(Excerpts from a dataset)

__________________________________________________

Organism: Solanum lycopersicum (Tomato) (Lycopersicon esculentum)

Member: Myricetin 7/4'-O-methyltransferase 2, gene MOMT2 (Solyc06g064500), UniProt A0A3Q7GYG2, EC 2.1.1.-, 2.1.1.82, 2.1.1.155
  quercetin + S-adenosyl-L-methionine => rhamnetin + S-adenosyl-L-homocysteine + H(+) [RHEA:73115]
  kaempferol + S-adenosyl-L-methionine => kaempferide + S-adenosyl-L-homocysteine + H(+) [RHEA:15105]
  myricetin + S-adenosyl-L-methionine => 7-O-methylmyricetin + S-adenosyl-L-homocysteine + H(+) [RHEA:74719]
  kaempferide + S-adenosyl-L-methionine => 7,4'-O-dimethylkaempferol + S-adenosyl-L-homocysteine + H(+) [RHEA:74775]
  isorhamnetin + S-adenosyl-L-methionine => 3',4'-O-dimethylquercetin + S-adenosyl-L-homocysteine + 2 H(+) [RHEA:74723]
  3',4',5,7-tetrahydroxy-3-methoxyflavone + S-adenosyl-L-methionine => 3',4',5-trihydroxy-3,7-dimethoxyflavone + S-adenosyl-L-homocysteine + H(+) [RHEA:16181]
  rhamnetin + S-adenosyl-L-methionine => 7,4'-O-dimethylquercetin + S-adenosyl-L-homocysteine + H(+) [RHEA:74731]
  syringetin + S-adenosyl-L-methionine => 7,3',5'-O-trimethylmyricetin + S-adenosyl-L-homocysteine + H(+) [RHEA:74735]
  3',4',5'-O-trimethylmyricetin + S-adenosyl-L-methionine => 7,3',4',5'-O-tetramethylmyricetin + S-adenosyl-L-homocysteine [RHEA:74739]
  Evidence for the pathway: experimental (PMID:22711283)
Member: Myricetin 3-O-methyltransferase 3, gene MOMT3 (Solyc06g083445), UniProt A0A3Q7HYF0, EC 2.1.1.-, 2.1.1.76
  3',4',5'-O-trimethylmyricetin + S-adenosyl-L-methionine => 3,3',4',5'-O-tetramethylmyricetin + S-adenosyl-L-homocysteine [RHEA:74771] PMID:22711283
  kaempferol + S-adenosyl-L-methionine => 3-O-methylkaempferol + S-adenosyl-L-homocysteine + H(+) [RHEA:74743] PMID:22711283
  quercetin + S-adenosyl-L-methionine => 3',4',5,7-tetrahydroxy-3-methoxyflavone + S-adenosyl-L-homocysteine + H(+) [RHEA:17673] PMID:22711283
  myricetin + S-adenosyl-L-methionine => 3-O-methylmyricetin + S-adenosyl-L-homocysteine + H(+) [RHEA:74747] PMID:22711283
  kaempferide + S-adenosyl-L-methionine => 3,4'-O-dimethylkaempferol + S-adenosyl-L-homocysteine + H(+) [RHEA:74755] PMID:22711283
  isorhamnetin + S-adenosyl-L-methionine => 3,3'-O-dimethylquercetin + S-adenosyl-L-homocysteine + H(+) [RHEA:74759] PMID:22711283
  rhamnetin + S-adenosyl-L-methionine => 3',4',5-trihydroxy-3,7-dimethoxyflavone + S-adenosyl-L-homocysteine + H(+) [RHEA:74763] PMID:22711283
  laricitrin + S-adenosyl-L-methionine => 3,3'-O-dimethylmyricetin + S-adenosyl-L-homocysteine + H(+) [RHEA:74779] PMID:22711283
  syringetin + S-adenosyl-L-methionine => 3,3',5'-O-trimethylmyricetin + S-adenosyl-L-homocysteine + H(+) [RHEA:74767] PMID:22711283
  Function: Flavonoid 3-O-methyltransferase involved in the biosynthesis of polymethoxylated flavonoids natural products such as myricetin derivatives, aroma compounds possessing antioxidant properties and exhibiting pharmacological activities such as anti-carcinogen, anti-viral, anti-thrombotic, anti-diabetic, anti-atherosclerotic, and anti-inflammatory effects (PubMed:25128240). Catalyzes S-adenosylmethionine-dependent regioselective 3-O-methylation of flavonoids; active on various hydroxylated flavonoid substrates (PubMed:22711283, PubMed:25128240). Active with myricetin, quercetin, kaempferol, 4'-methyl kaempferol (kaempferide), 3'-methyl quercetin (isorhamnetin), 7-methyl quercetin (rhamnetin), 3',4',5'-trimethyl myricetin, 3'-methyl myricetin (laricitrin) and 3',5'-dimethyl myricetin (syringetin), thus producing 3-methyl myricetin, 3-methyl quercetin, 3-methyl kaempferol, 4',3-methyl kaempferol, 3',3-methyl quercetin, 7,3-dimethyl quercetin, 3',4',5',3-tetramethyl myricetin, 3',3-dimethyl myricetin and 3',5',3-dimethyl myricetin, respectively (PubMed:22711283). Inactive with flavonol substrates methylated at the 3-hydroxyl position such as 3-O-methyl quercetin (PubMed:22711283).
  Evidence for the pathway: experimental (PMID:25128240)
Member: Myricetin 3'-O-methyltransferase 4, gene MOMT4, UniProt A0A088MF62, EC 2.1.1.267
  myricetin + S-adenosyl-L-methionine => laricitrin + S-adenosyl-L-homocysteine + H(+) [RHEA:25629] PMID:25128240
  Function: Flavonoid 3'-O-methyltransferase involved in the biosynthesis of polymethoxylated flavonoids natural products such as myricetin derivatives, aroma compounds possessing antioxidant properties and exhibiting pharmacological activities such as anti-carcinogen, anti-viral, anti-thrombotic, anti-diabetic, anti-atherosclerotic, and anti-inflammatory effects (PubMed:25128240). Catalyzes S-adenosylmethionine-dependent regioselective 3'-O-methylation of flavonoids; active on various hydroxylated flavonoid substrates, including myricetin, thus producing 3'-methyl myricetin (laricitrin) (PubMed:25128240).
  Evidence for the pathway: experimental (PMID:25128240)

Pathway: Flavonoid metabolism in Solanum lycopersicum (Tomato) (Lycopersicon esculentum).
Substrates and products (continued):
- hyaluronan + H2O -> ? (hyaluronan fragments are used with a molar mass ranging from 800 g/mol to 250000 g/mol and native hyaluronan to study the influence of the chain length of hyaluronan on the kinetics of its HAase-catalyzed hydrolysis. The initial hydrolysis rate strongly varies with hyaluronan chain length. The ability of HA chains to form an efficient enzyme-substrate complex is maximum for hyaluronan molar masses ranging from 3000 to 20000 g/mol. Shorter hyaluronan chains are too short to form a stable complex and longer hyaluronan chains encounter difficulties in forming a complex, due to steric hindrance. As the chain length decreases the HAase increasingly catalyses transglycosylation rather than hydrolysis. Two hyaluronan chain populations, corresponding to hyaluronan chain molar masses lower and higher than approximately 20000 g/mol are identified and related to the bi-exponential character); Bos taurus [Deschrevel 2008b]
- hyaluronan + H2O -> ? (product: catalyzes the endolytic hydrolysis of beta-1,4 glycosidic linkages in hyaluronan. Products are saturated hyaluronan-disaccharides); Talaromyces purpureogenus [Bakke 2011]
- hyaluronan + H2O -> ? (wild-type isozyme HYAL1 sequence, amino acid residues 301-330, is critical for hyaluronidase activity); Homo sapiens [Lokeshwar 2002]
- hyaluronan + H2O -> hexasaccharides + tetrasaccharides (absolutely specific for; product: main products, with N-acetyl-beta-D-glucosamine at the reducing end, cleavage of beta-1,4-glycosidic linkage, not beta-1,3-glycosidic linkage); Agkistrodon contortrix contortrix [Kudo 2001]
- hyaluronan + H2O -> hyaluronan oligomers; Homo sapiens, Palamneus gravimanus [Stern 2006, Morey 2006]
- hyaluronan + H2O -> hyaluronan oligomers (human substrate); Synanceia horrida [Ng 2005]
- hyaluronan + H2O -> hyaluronan oligomers (isozyme NNH2 shows endoglycosidase activity, absolute specific for in vitro, substrate from human skin); Naja naja [Girish 2005a]
- hyaluronan + H2O -> hyaluronan oligomers (the enzyme shows low activity, degradation); jaagsiekte sheep retrovirus [Vigdorovich 2005]
- hyaluronan + H2O -> N-acetylglucosamine + D-glucuronate + ? (complete degradation, absolutely specific for); Mus musculus [Maingonnat 2003]
- hyaluronan + H2O -> oligosaccharides (specific cleavage of beta-1,4-glucosidic linkages); Bos taurus [Nakatani 2002]
- hyaluronan + H2O -> tetraoligosaccharides + hexaoligosaccharides (product: after complete digestion); Homo sapiens [Toida 1999]
- hyaluronan + H2O -> tetrasaccharides units of hyaluronan (absolutely specific for, cleavage of beta-1,4-glycosidic linkages, of human skin, extracellular matrix); Naja naja [Girish 2004]
- hyaluronan + H2O <=> tetraoligosaccharides + hexaoligosaccharides; Bos taurus [Weissmann 1955]
- hyaluronan decasaccharide + H2O -> hyaluronan tetrasaccharide + hyaluronan hexasaccharide + hyaluronan octasaccharide + (product: 31.5% hyaluronan tetrasaccharide, 48.3% hyaluronan hexasaccharide, 14.7% hyaluronan octasaccharide, 5.5% hyaluronan decasaccharide); Bos taurus [Kakizaki 2010]
- hyaluronan octasaccharide + H2O -> hyaluronan tetrasaccharide + hyaluronan hexasaccharide (product: 46.8% hyaluronan tetrasaccharide, 32.7% hyaluronan hexasaccharide, 20.5% hyaluronan octasaccharide. Enzyme generates a disaccharide intermediate from hyaluronan oligosaccharide, the majority of which is transferred to the nonreducing ends of other oligosaccharides, only traces being released as free disaccharide. When hyaluronan octasaccharide, with an unsaturated glucuronic acid at the nonreducing end, is used as a substrate, only a tetrasaccharide product is detected by HPLC. MS shows that the product is a mixture of equal amounts of two tetrasaccharides, one with and the other without the unsaturated glucuronic acid. This suggests that, in the case of substrates with a double bond at the nonreducing end, a tetrasaccharide is cleaved off instead of a disaccharide); Bos taurus [Kakizaki 2010]
- hyaluronan oligosaccharides + H2O -> N-acetyl-beta-D-glucosamine + D-glucuronate (specific cleavage of beta-1,4-glucosidic linkages); Bos taurus [Nakatani 2002]
- hyaluronate + H2O -> N-acetyl-beta-D-glucosamine + D-glucuronate + ?; Bos taurus [Maksimenko 2001]
- hyaluronate + H2O -> N-acetyl-beta-D-glucosamine + D-glucuronate + ? (from umbilical cord); Homo sapiens, Bos taurus [Comtesse 2001, Maksimenko 2003]
- hyaluronate + H2O -> oligosaccharides (from human umbilical cord; product: establishing of a rapid, sensitive PAGE method for analysis of hyaluronan oligosaccharides); Bos taurus [Ikegami-Kawai 2002]
- hyaluronic acid + H2O -> ?; Homo sapiens, Bos taurus, Ovis aries, Mus musculus, Sus scrofa, Loxosceles intermedia, Caenorhabditis elegans, Caenorhabditis elegans N2, Echis carinatus, Apis mellifera, Tityus serrulatus, Bungarus caeruleus [Lokeshwar 2006, Kobayashi 2006, Hofinger 2007, Hemming 2008, Hosoe 2007, Asteriou 2006, Deschrevel 2008a, Cibulkova 2007, da Silveira 2007, Kaneiwa 2008, Kaessler 2008, Jung 2010, Sunitha 2013, Ferrer 2013, Horta 2014, Jin 2014, Bhavya 2016]
- hyaluronic acid + H2O -> ? (degradation in human skin, human muscle, chick embryo); Bothrops asper, Protobothrops flavoviridis, Crotalus atrox, Daboia russelii, Protobothrops mucrosquamatus, Gloydius blomhoffii, Naja naja, Echis carinatus, Naja melanoleuca, Naja kaouthia, Naja sputatrix, Vipera elegans, Echis pyramidum leakeyi, Echis carinatus sochureki, Protobothrops elegans [Girish 2002]
- hyaluronic acid + H2O -> ? (from rooster comb); Bos taurus, Apis mellifera [Salmen 2005]
- hyaluronic acid + H2O -> ? (the Asn-X-Ser/Thr sequence is essential for this activity); Bos taurus [Park 2018]
- hyaluronic acid + H2O -> hyaluronic acid oligomers; Homo sapiens, Nephrops norvegicus, Mus musculus, Chrysaora quinquecirrha, Bos taurus, Synanceia horrida, Streptococcus dysgalactiae, Chersonesometrus fulvipes [Toida 1999, Krishnapillai 1999, Maingonnat 1998, Schwartz 1996, Thaler 1995, Long-Rowe 1994, Takagaki 1994, Afify 1993, Poh 1992, Sting 1990, Ramanaiah 1990, Weissmann 1955]
- hyaluronic acid + H2O -> hyaluronic acid tetrasaccharides + ? (complete hydrolysis); Bos taurus [Weissmann 1955, Meyer 1952]
- hyaluronic acid + H2O -> N-acetyl-beta-D-glucosamine + D-glucuronate + ?; Bos taurus [Ling 2003]
- hyaluronic acid from Streptococcus pyogenes (35 kDa) + H2O -> ?; Caenorhabditis elegans, Caenorhabditis elegans N2 [Kaneiwa 2008]
- hyaluronic acid hexasaccharide + H2O <=> ? (not only lower oligosaccharides, but also higher oligosaccharides are produced, transglycosylation activity, multiple disaccharide units are rapidly transferred from one substrate molecule to another); Bos taurus [Weissmann 1955]
- hyaluronic acid hexasaccharide + H2O <=> hyaluronic acid octasaccharide + hyaluronic acid disaccharide + hyaluronic acid tetrasaccharide (hydrolysis in disaccharide units, transglycosylation activity, smallest substrate); Bos taurus [Takagaki 1994]
- hyaluronic acid octasaccharosyl-pyridylaminoside + H2O -> hexasaccharosyl-pyridylaminoside + hyaluronic acid disaccharide (smallest substrate, hydrolysis of even-numbered oligosaccharides with glucuronic acid at the non-reducing terminal by successive removal of disaccharide units from the non-reducing terminal); Bos taurus [Takagaki 1994]
- hyaluronic acid-rich cumulus matrix + H2O -> ?; Macaca sp. [Li 2002]
- sodium hyaluronate + H2O -> ? (100% activity); Bos grunniens [Li 2014]
Relations between molecules in a Homo sapiens pathway from PathBank.
These relations were computed from reaction records, so a cited paper may support only one of the underlying steps.

ALOX15 catalyses a step that precedes the step catalysed by GPX1 [PMID 1662607, 2217179, 2318885, 2377602, 2501828, 6816802 and 6 more].
ALOX5 catalyses a step that precedes the step catalysed by GPX1 [PMID 3006030, 3118366, 3164719, 6816802, 8428933, 10549853 and 3 more]; LTA4H [PMID 1897988, 2995393, 3006030, 3118366, 3164719, 6322165 and 13 more].
PLA2G4B catalyses a step that precedes the step catalysed by ALOX12, ALOX15, ALOX15B, ALOX5.
PTGDS catalyses a step that precedes the step catalysed by AKR1C3 [PMID 8093029].
PTGS1 catalyses a step that precedes the step catalysed by PTGES [PMID 1907252, 10922363, 11847219, 14511332]; PTGIS [PMID 1380156, 1907252, 2120373, 2491846, 4514999, 7947975 and 4 more]; PTGS2 [PMID 1380156, 4514999, 4521806, 4776443, 7947975, 9139685 and 9 more]; TBXAS1 [PMID 945611, 1380156, 1907252, 4514999, 7925341, 7947975 and 4 more].
PTGS2 catalyses a step that precedes the step catalysed by PTGES [PMID 1907252, 10922363, 11847219, 14511332, 16373578]; PTGIS [PMID 1380156, 1907252, 2120373, 2491846, 4514999, 7947975 and 5 more]; PTGS1 [PMID 1380156, 4514999, 4521806, 4776443, 7947975, 9139685]; TBXAS1 [PMID 945611, 1380156, 4514999, 7925341, 7947975, 9139685 and 4 more].
5-HPETE is consumed under control of ALOX5, GPX1.
Each of Lecithin, PC(14:0/20:4(5Z,8Z,11Z,14Z)), 1-myristoyl-sn-glycero-3-phosphocholine is consumed under control of PLA2G4B.
11,12-EET is consumed under control of EPHX2.
dioxygen is consumed under control of CYP2U1, CYP4A11, CYP4F8.
prostaglandin E2 is consumed under control of CBR1 [PMID 7005231, 18493841].
prostaglandin H2 is consumed under control of PRXL2B [PMID 18006499, 20950588]; PTGDS [PMID 20667974]; PTGES [PMID 10922363, 12835322, 18682561]; PTGIS [PMID 15115769, 17641676]; TBXAS1 [PMID 7925341, 11297515, 11465543, 18264100].
prostaglandin D2 is consumed under control of AKR1C3 [PMID 3862115, 15047184, 19010312, 19997560, 20036328].
15(S)-HPETE is consumed under control of CYP2C8; GPX1 [PMID 2501828].
leukotriene B4 is consumed under control of CYP4F2 [PMID 9539102, 9799565].
leukotriene A4 is consumed under control of LTA4H [PMID 2995393, 6490615]; LTC4S [PMID 7937884, 8052639].
arachidonic acid is consumed under control of ALOX12B [PMID 30258081]; ALOX12 [PMID 17027136]; ALOX15B, CYP2E1, CYP2J2, CYP2U1, CYP4F8, PLA2G4B; ALOX15 [PMID 8305483, 23872364]; ALOX5 [PMID 18295198, 18951527, 30258081]; CYP2B6, CYP2C8 [PMID 12675279]; CYP4A11, CYP4F3 [PMID 30259074]; PTGS1 [PMID 9266823, 10718109, 12538810, 12545150, 16141368, 20933508]; PTGS2 [PMID 8621535, 9266823, 10718109, 12538810, 18297109, 21857970 and 1 more].
glutathione is consumed under control of GPX1 [PMID 10833429, 10919671, 12398934, 12829378, 23152058, 25047527]; LTC4S.
leukotriene C4 is consumed under control of GGT1 [PMID 6122208, 21447318].
prostaglandin G2 is consumed under control of PTGS1, PTGS2 [PMID 1380156, 4514999, 7947975, 9139685].
Each of 11H-14,15-EETA, 15H-11,12-EETA is consumed under control of CYP2C8.
Each of 14,15-EET, 5,6-EET, 8,9-EET is consumed under control of EPHX2 [PMID 12468260, 15096040].
5-HPETE is used to produce 5(S)-HETE, glutathione disulfide, leukotriene A4.
Each of Lecithin, PC(14:0/20:4(5Z,8Z,11Z,14Z)) is used to produce 1-myristoyl-sn-glycero-3-phosphocholine, arachidonic acid.
11,12-EET is used to produce (5Z,8Z,14Z)-11,12-dihydroxyicosatrienoic acid.
dioxygen is used to produce 20-HETE, water.
prostaglandin E2 is used to produce prostaglandin F2alpha [PMID 7005231, 18493841]; prostaglandin A2 [PMID 2717650, 5903721].
prostaglandin I2 is used to produce 6-oxoprostaglandin F1alpha [PMID 15115769].
prostaglandin H2 is used to produce prostaglandin E2 [PMID 10922363, 12835322, 18682561]; prostaglandin I2 [PMID 15115769, 17641676]; prostaglandin F2alpha [PMID 10622721, 14979715, 16475787, 18006499, 20950588]; prostaglandin D2 [PMID 11672424, 12627223, 20667974]; thromboxane A2 [PMID 7925341, 11465543].
prostaglandin D2 is used to produce prostaglandin J2 [PMID 11907120]; 11-epi-prostaglandin F2alpha [PMID 3862115, 15047184].
12(S)-HPETE is used to produce 12(S)-HETE [PMID 6816802, 8428933, 11115402]; 12-oxo-ETE.
thromboxane A2 is used to produce thromboxane B2 [PMID 1059088, 11297515].
15(S)-HPETE is used to produce 15(S)-HETE [PMID 2501828]; 11H-14,15-EETA, 15H-11,12-EETA, 5,6-Ep-15S-HETE, glutathione disulfide.
20-hydroxy-leukotriene B4 is used to produce 20-hydroxy-20-oxoleukotriene B4.
leukotriene B4 is used to produce 20-hydroxy-leukotriene B4 [PMID 9539102, 9799565]; 12-dehydro-leukotriene B4 [PMID 8394361, 8576264, 9461497].
leukotriene A4 is used to produce leukotriene B4 [PMID 2995393, 6490615]; leukotriene C4 [PMID 7937884, 8052639].
arachidonic acid is used to produce 11,12-EET, 12(R)-HPETE, 12(S)-HPETE, 14,15-EET, 15(S)-HPETE, 16(R)-HETE, 19(S)-HETE, 20-HETE, 5,6-EET, 5-HPETE, 8(S)-HPETE, 8,9-EET, 8beta-prostane, Lecithin, PC(14:0/20:4(5Z,8Z,11Z,14Z)), prostaglandin G2, water.
glutathione is used to produce 15(S)-HETE, 5(S)-HETE, glutathione disulfide, leukotriene C4.
leukotriene C4 is used to produce L-glutamic acid; leukotriene D4 [PMID 6122208, 21447318].
prostaglandin J2 is used to produce 13,14-dihydro-Delta(12)-prostaglandin J2 [PMID 11907120].
prostaglandin C2 is used to produce prostaglandin B2 [PMID 234423, 11301410].
prostaglandin G2 is used to produce prostaglandin H2 [PMID 1380156, 4514999, 7947975, 9139685].
prostaglandin A2 is used to produce prostaglandin C2 [PMID 234423, 11301410].
13,14-dihydro-Delta(12)-prostaglandin J2 is used to produce 15-deoxy-Delta(12,14)-prostaglandin J2 [PMID 11907120].
6-oxoprostaglandin F1alpha is used to produce 6-oxoprostaglandin E1.
5(S)-HETE is used to produce 5-oxo-ETE [PMID 1326548].
thromboxane B2 is used to produce 11-dehydro-thromboxane B2 [PMID 3461463, 3823488, 8200461].
8beta-prostane is used to produce 2,3-dinor-8-epi-prostaglandin F1alpha, 2,3-dinor-8-epi-prostaglandin F2alpha.
11H-14,15-EETA is used to produce 11,14,15-trihydroxy-(5Z,8Z,12E)-icosatrienoic acid.
12(R)-HPETE is used to produce 12(R)-HETE [PMID 6816802, 8428933, 11115402].
14,15-EET is used to produce (5Z,8Z,11Z)-14,15-dihydroxyicosatrienoic acid [PMID 12468260, 15096040].
15H-11,12-EETA is used to produce 11,12,15-THETA.
5,6-EET is used to produce 5,6-DHET [PMID 12468260, 15096040].
8(S)-HPETE is used to produce 8(S)-HETE.
8,9-EET is used to produce (5Z,11Z,14Z)-8,9-dihydroxyicosatrienoic acid [PMID 12468260, 15096040].
5,6-Ep-15S-HETE is used to produce leukotriene A4.
1-myristoyl-sn-glycero-3-phosphocholine is used to produce Lecithin, PC(14:0/20:4(5Z,8Z,11Z,14Z)).
AKR1C3 controls production of 11-epi-prostaglandin F2alpha [PMID 3862115, 15047184].
ALOX12 controls production of 12(S)-HPETE [PMID 2217179, 2318885, 2377602, 8334154].
ALOX12B controls production of 12(R)-HPETE [PMID 9618483].
ALOX15 controls production of 15(S)-HPETE [PMID 1662607, 8334154, 11839751, 17662651, 18570379].
ALOX15B controls production of 8(S)-HPETE.
ALOX5 controls production of 5-HPETE; leukotriene A4 [PMID 3006030, 3118366, 3164719].
CBR1 controls production of prostaglandin F2alpha [PMID 7005231, 18493841].
CYP2B6 controls production of 11,12-EET [PMID 8651708]; 14,15-EET, 5,6-EET, 8,9-EET [PMID 8631948, 8651708, 8913342, 11451964].
CYP2C8 controls production of 11,12,15-THETA, 11,14,15-trihydroxy-(5Z,8Z,12E)-icosatrienoic acid, 11H-14,15-EETA, 15H-11,12-EETA, 16(R)-HETE.
Each of CYP2E1, CYP2J2 controls production of 19(S)-HETE.
CYP2U1 controls production of 19(S)-HETE, water; 20-HETE [PMID 9618440, 12432928, 14660610, 15258110, 15611369].
CYP4A11 controls production of water; 20-HETE [PMID 9618440, 12432928, 14660610, 15258110, 15611369, 30259074].
CYP4F2 controls production of 20-hydroxy-leukotriene B4 [PMID 9539102, 9799565].
CYP4F3 controls production of 20-HETE [PMID 30259074].
CYP4F8 controls production of 20-HETE, water.
EPHX2 controls production of (5Z,11Z,14Z)-8,9-dihydroxyicosatrienoic acid, (5Z,8Z,11Z)-14,15-dihydroxyicosatrienoic acid, (5Z,8Z,14Z)-11,12-dihydroxyicosatrienoic acid, 5,6-DHET [PMID 12468260, 15096040].
GGT1 controls production of L-glutamic acid; leukotriene D4 [PMID 6122208, 21447318].
GPX1 controls production of 15(S)-HETE [PMID 2501828]; glutathione disulfide; 5(S)-HETE [PMID 6816802, 8428933, 10549853, 11115402].
LTA4H controls production of leukotriene B4 [PMID 2827578, 2995393, 6490615, 17371808, 20840853].
LTC4S controls production of leukotriene C4 [PMID 7937884, 8052639, 10666225].
PLA2G4B controls production of 1-myristoyl-sn-glycero-3-phosphocholine, Lecithin, PC(14:0/20:4(5Z,8Z,11Z,14Z)), arachidonic acid.
PRXL2B controls production of prostaglandin F2alpha [PMID 18006499, 20950588].
PTGDS controls production of prostaglandin D2 [PMID 20667974].
PTGES controls production of prostaglandin E2 [PMID 10922363, 12835322, 17369862, 18682561, 19428335, 20042640].
PTGIS controls production of prostaglandin I2 [PMID 15115769, 17641676].
Each of PTGS1, PTGS2 controls production of prostaglandin H2 [PMID 1380156, 4514999, 7947975, 9139685]; prostaglandin G2 [PMID 4521806, 4776443].
TBXAS1 controls production of thromboxane A2 [PMID 7925341, 11465543].
Each of 5-HPETE, 15(S)-HPETE, leukotriene A4 reacts with glutathione.
dioxygen reacts with arachidonic acid.
arachidonic acid reacts with 1-myristoyl-sn-glycero-3-phosphocholine.

Genes (29): AKR1C3, ALOX12, ALOX12B, ALOX15, ALOX15B, ALOX5, CBR1, CYP2B6, CYP2C8, CYP2E1, CYP2J2, CYP2U1, CYP4A11, CYP4F2, CYP4F3, CYP4F8, EPHX2, GGT1, GPX1, LTA4H, LTC4S, PLA2G4B, PRXL2B, PTGDS, PTGES, PTGIS, PTGS1, PTGS2, TBXAS1
Small molecules (65): (5Z,11Z,14Z)-8,9-dihydroxyicosatrienoic acid; (5Z,8Z,11Z)-14,15-dihydroxyicosatrienoic acid; (5Z,8Z,14Z)-11,12-dihydroxyicosatrienoic acid; 1-myristoyl-sn-glycero-3-phosphocholine; 11,12,15-THETA; 11,12-EET; 11,14,15-trihydroxy-(5Z,8Z,12E)-icosatrienoic acid; 11-dehydro-thromboxane B2; 11-epi-prostaglandin F2alpha; 11H-14,15-EETA; 12(R)-HETE; 12(R)-HPETE; 12(S)-HETE; 12(S)-HPETE; 12-dehydro-leukotriene B4; 12-oxo-ETE; 13,14-dihydro-Delta(12)-prostaglandin J2; 14,15-EET; 15(S)-HETE; 15(S)-HPETE; 15-deoxy-Delta(12,14)-prostaglandin J2; 15H-11,12-EETA; 16(R)-HETE; 19(S)-HETE; 2,3-dinor-8-epi-prostaglandin F1alpha; 2,3-dinor-8-epi-prostaglandin F2alpha; 20-HETE; 20-hydroxy-20-oxoleukotriene B4; 20-hydroxy-leukotriene B4; 5(S)-HETE; 5,6-DHET; 5,6-EET; 5,6-Ep-15S-HETE; 5-HPETE; 5-oxo-ETE; 6-oxoprostaglandin E1; 6-oxoprostaglandin F1alpha; 8(S)-HETE; 8(S)-HPETE; 8,9-EET; 8beta-prostane; L-glutamic acid; Lecithin; PC(14:0/20:4(5Z,8Z,11Z,14Z)); arachidonic acid; dioxygen; glutathione; glutathione disulfide; leukotriene A4; leukotriene B4; leukotriene C4; leukotriene D4; prostaglandin A2; prostaglandin B2; prostaglandin C2; prostaglandin D2; prostaglandin E2; prostaglandin F2alpha; prostaglandin G2; prostaglandin H2; prostaglandin I2; prostaglandin J2; thromboxane A2; thromboxane B2; water

Pathway: Lumiracoxib Action Pathway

__________________________________________________

▶ _Task objective_
The expected answer is an exact copy of the lines above, beginning at the line with "- hyaluronan + H2O -> ? (wild-type" and ending at the line with "- hyaluronan + H2O <=>", with both ends in.

▶ _Exercise response_
- hyaluronan + H2O -> ? (wild-type isozyme HYAL1 sequence, amino acid residues 301-330, is critical for hyaluronidase activity); Homo sapiens [Lokeshwar 2002]
- hyaluronan + H2O -> hexasaccharides + tetrasaccharides (absolutely specific for; product: main products, with N-acetyl-beta-D-glucosamine at the reducing end, cleavage of beta-1,4-glycosidic linkage, not beta-1,3-glycosidic linkage); Agkistrodon contortrix contortrix [Kudo 2001]
- hyaluronan + H2O -> hyaluronan oligomers; Homo sapiens, Palamneus gravimanus [Stern 2006, Morey 2006]
- hyaluronan + H2O -> hyaluronan oligomers (human substrate); Synanceia horrida [Ng 2005]
- hyaluronan + H2O -> hyaluronan oligomers (isozyme NNH2 shows endoglycosidase activity, absolute specific for in vitro, substrate from human skin); Naja naja [Girish 2005a]
- hyaluronan + H2O -> hyaluronan oligomers (the enzyme shows low activity, degradation); jaagsiekte sheep retrovirus [Vigdorovich 2005]
- hyaluronan + H2O -> N-acetylglucosamine + D-glucuronate + ? (complete degradation, absolutely specific for); Mus musculus [Maingonnat 2003]
- hyaluronan + H2O -> oligosaccharides (specific cleavage of beta-1,4-glucosidic linkages); Bos taurus [Nakatani 2002]
- hyaluronan + H2O -> tetraoligosaccharides + hexaoligosaccharides (product: after complete digestion); Homo sapiens [Toida 1999]
- hyaluronan + H2O -> tetrasaccharides units of hyaluronan (absolutely specific for, cleavage of beta-1,4-glycosidic linkages, of human skin, extracellular matrix); Naja naja [Girish 2004]
- hyaluronan + H2O <=> tetraoligosaccharides + hexaoligosaccharides; Bos taurus [Weissmann 1955]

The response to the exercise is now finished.